# Valine, leucine and isoleucine biosynthesis - Pseudomonas putida ND6
KEGG pathway ppi00290
Organism: Pseudomonas putida ND6 (Prokaryotes > Bacteria > other Gammaproteobacteria > Pseudomonas)
Class: Metabolism > Amino acid metabolism

Valine/isoleucine biosynthesis, pyruvate => valine / 2-oxobutanoate => isoleucine (module M00019, complete in this genome):
(1) Pyruvate => (S)-2-Acetolactate. (S)-2-Acetolactate + CO2 <=> 2 Pyruvate (R00226, EC 2.2.1.6). Catalysed by acetolactate synthase I/II/III large subunit: YSA_02867, YSA_03312, YSA_07391, YSA_08062, YSA_11118; acetolactate synthase I/III small subunit: YSA_03309.
(2) (S)-2-Acetolactate <=> 3-Hydroxy-3-methyl-2-oxobutanoic acid (R05071, EC 1.1.1.86). Catalysed by ketol-acid reductoisomerase: YSA_03307.
(3) 3-Hydroxy-3-methyl-2-oxobutanoic acid <=> (R)-2,3-Dihydroxy-3-methylbutanoate. (R)-2,3-Dihydroxy-3-methylbutanoate + NADP+ <=> 3-Hydroxy-3-methyl-2-oxobutanoic acid + NADPH + H+ (R04440, EC 1.1.1.86). Catalysed by ketol-acid reductoisomerase: YSA_03307.
Alternative to steps 2-3: (S)-2-Acetolactate => (R)-2,3-Dihydroxy-3-methylbutanoate. (R)-2,3-Dihydroxy-3-methylbutanoate + NADP+ <=> (S)-2-Acetolactate + NADPH + H+ (R04439, EC 1.1.1.86). Catalysed by ketol-acid reductoisomerase: YSA_03307.
(4) (R)-2,3-Dihydroxy-3-methylbutanoate => 3-Methyl-2-oxobutanoic acid. (R)-2,3-Dihydroxy-3-methylbutanoate <=> 3-Methyl-2-oxobutanoic acid + H2O (R04441, EC 4.2.1.9). Catalysed by dihydroxy-acid dehydratase: YSA_04388.
(5) 3-Methyl-2-oxobutanoic acid => L-Valine. L-Valine + 2-Oxoglutarate <=> 3-Methyl-2-oxobutanoic acid + L-Glutamate (R01214, EC 2.6.1.42). Catalysed by branched-chain amino acid aminotransferase: YSA_00014.
(6) New starting compound: 2-Oxobutanoate => (S)-2-Aceto-2-hydroxybutanoate. Pyruvate + 2-Oxobutanoate <=> (S)-2-Aceto-2-hydroxybutanoate + CO2 (R08648, EC 2.2.1.6). Catalysed by acetolactate synthase I/II/III large subunit: YSA_02867, YSA_03312, YSA_07391, YSA_08062, YSA_11118; acetolactate synthase I/III small subunit: YSA_03309.
(7) (S)-2-Aceto-2-hydroxybutanoate <=> (R)-3-Hydroxy-3-methyl-2-oxopentanoate (R05069, EC 1.1.1.86). Catalysed by ketol-acid reductoisomerase: YSA_03307.
(8) (R)-3-Hydroxy-3-methyl-2-oxopentanoate <=> (R)-2,3-Dihydroxy-3-methylpentanoate. (R)-2,3-Dihydroxy-3-methylpentanoate + NADP+ <=> (R)-3-Hydroxy-3-methyl-2-oxopentanoate + NADPH + H+ (R05068, EC 1.1.1.86). Catalysed by ketol-acid reductoisomerase: YSA_03307.
(9) (R)-2,3-Dihydroxy-3-methylpentanoate => (S)-3-Methyl-2-oxopentanoic acid. (R)-2,3-Dihydroxy-3-methylpentanoate <=> (S)-3-Methyl-2-oxopentanoic acid + H2O (R05070, EC 4.2.1.9). Catalysed by dihydroxy-acid dehydratase: YSA_04388.
(10) (S)-3-Methyl-2-oxopentanoic acid => L-Isoleucine. L-Isoleucine + 2-Oxoglutarate <=> (S)-3-Methyl-2-oxopentanoic acid + L-Glutamate (R02199, EC 2.6.1.42). Catalysed by branched-chain amino acid aminotransferase: YSA_00014.

Leucine biosynthesis, 2-oxoisovalerate => 2-oxoisocaproate (module M00432, complete in this genome):
(1) 3-Methyl-2-oxobutanoic acid + Acetyl-CoA => alpha-Isopropylmalate. alpha-Isopropylmalate + CoA <=> Acetyl-CoA + 3-Methyl-2-oxobutanoic acid + H2O (R01213, EC 2.3.3.13). Catalysed by 2-isopropylmalate synthase: YSA_07132.
(2) alpha-Isopropylmalate <=> (2R,3S)-3-Isopropylmalate. alpha-Isopropylmalate <=> 2-Isopropylmaleate + H2O (R03968, EC 4.2.1.33). Catalysed by 3-isopropylmalate/(R)-2-methylmalate dehydratase large subunit: YSA_01854; 3-isopropylmalate/(R)-2-methylmalate dehydratase small subunit: YSA_01853. Then: (2R,3S)-3-Isopropylmalate <=> 2-Isopropylmaleate + H2O (R04001, EC 4.2.1.33). Catalysed by 3-isopropylmalate/(R)-2-methylmalate dehydratase large subunit: YSA_01854; 3-isopropylmalate/(R)-2-methylmalate dehydratase small subunit: YSA_01853.
(3) (2R,3S)-3-Isopropylmalate => 4-Methyl-2-oxopentanoate. (2R,3S)-3-Isopropylmalate + NAD+ <=> (2S)-2-Isopropyl-3-oxosuccinate + NADH + H+ (R04426, EC 1.1.1.85). Catalysed by 3-isopropylmalate dehydrogenase: YSA_01850. Then: 4-Methyl-2-oxopentanoate + CO2 <=> (2S)-2-Isopropyl-3-oxosuccinate (R01652). Non-enzymatic.

Isoleucine biosynthesis, pyruvate => 2-oxobutanoate (module M00535, partly present):
(1) Pyruvate => (R)-2-Methylmalate. Reaction R07399. No gene of this genome is placed on this step.
(2) (R)-2-Methylmalate => 2-Methylmaleate. (R)-2-Methylmalate <=> 2-Methylmaleate + H2O (R03896, EC 4.2.1.35). Catalysed by 3-isopropylmalate/(R)-2-methylmalate dehydratase large subunit: YSA_01854; 3-isopropylmalate/(R)-2-methylmalate dehydratase small subunit: YSA_01853.
(3) 2-Methylmaleate => D-erythro-3-Methylmalate. 2-Methylmaleate + H2O <=> D-erythro-3-Methylmalate (R03898, EC 4.2.1.35). Catalysed by 3-isopropylmalate/(R)-2-methylmalate dehydratase large subunit: YSA_01854; 3-isopropylmalate/(R)-2-methylmalate dehydratase small subunit: YSA_01853.
(4) D-erythro-3-Methylmalate => 2-Oxobutanoate. 2-Oxobutanoate + CO2 + NADH + H+ <=> D-erythro-3-Methylmalate + NAD+ (R00994, EC 1.1.1.85). Catalysed by 3-isopropylmalate dehydrogenase: YSA_01850.

Further reactions:
L-Threonine => 2-Oxobutanoate. L-Threonine <=> 2-Oxobutanoate + Ammonia (R00996, EC 4.3.1.19). Catalysed by threonine dehydratase: YSA_00602, YSA_04426, YSA_10699, YSA_11276; L-serine/L-threonine ammonia-lyase: YSA_10083.
3-Methyl-2-oxobutanoic acid <=> L-Valine. L-Valine + Pyruvate <=> 3-Methyl-2-oxobutanoic acid + L-Alanine (R01215, EC 2.6.1.66). Catalysed by alanine-synthesizing transaminase: YSA_02012.
3-Methyl-2-oxobutanoic acid => L-Valine. L-Valine + H2O + NAD+ <=> 3-Methyl-2-oxobutanoic acid + Ammonia + NADH + H+ (R01434, EC 1.4.1.9). Catalysed by leucine dehydrogenase: YSA_03174.
(S)-3-Methyl-2-oxopentanoic acid => L-Isoleucine. L-Isoleucine + NAD+ + H2O <=> (S)-3-Methyl-2-oxopentanoic acid + Ammonia + NADH + H+ (R02196, EC 1.4.1.9). Catalysed by leucine dehydrogenase: YSA_03174.
L-Leucine <=> 4-Methyl-2-oxopentanoate. L-Leucine + H2O + NAD+ <=> 4-Methyl-2-oxopentanoate + Ammonia + NADH + H+ (R01088, EC 1.4.1.9). Catalysed by leucine dehydrogenase: YSA_03174.
L-Leucine <=> 4-Methyl-2-oxopentanoate. L-Leucine + 2-Oxoglutarate <=> 4-Methyl-2-oxopentanoate + L-Glutamate (R01090, EC 2.6.1.42). Catalysed by branched-chain amino acid aminotransferase: YSA_00014.

Modules complete in this genome:
Valine/isoleucine biosynthesis, pyruvate => valine / 2-oxobutanoate => isoleucine (M00019)
Isoleucine biosynthesis, threonine => 2-oxobutanoate => isoleucine (M00570)
Leucine biosynthesis, 2-oxoisovalerate => 2-oxoisocaproate (M00432)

══════

ASSIGNMENT: As listed above, the lines from the line with "Alternative to steps" to the line with "(4) (R)-2,3-Dihydroxy-3-methylbutanoate =>" are to be echoed exactly, with both ends included and nothing added.

RESPONSE BOX:
Alternative to steps 2-3: (S)-2-Acetolactate => (R)-2,3-Dihydroxy-3-methylbutanoate. (R)-2,3-Dihydroxy-3-methylbutanoate + NADP+ <=> (S)-2-Acetolactate + NADPH + H+ (R04439, EC 1.1.1.86). Catalysed by ketol-acid reductoisomerase: YSA_03307.
(4) (R)-2,3-Dihydroxy-3-methylbutanoate => 3-Methyl-2-oxobutanoic acid. (R)-2,3-Dihydroxy-3-methylbutanoate <=> 3-Methyl-2-oxobutanoic acid + H2O (R04441, EC 4.2.1.9). Catalysed by dihydroxy-acid dehydratase: YSA_04388.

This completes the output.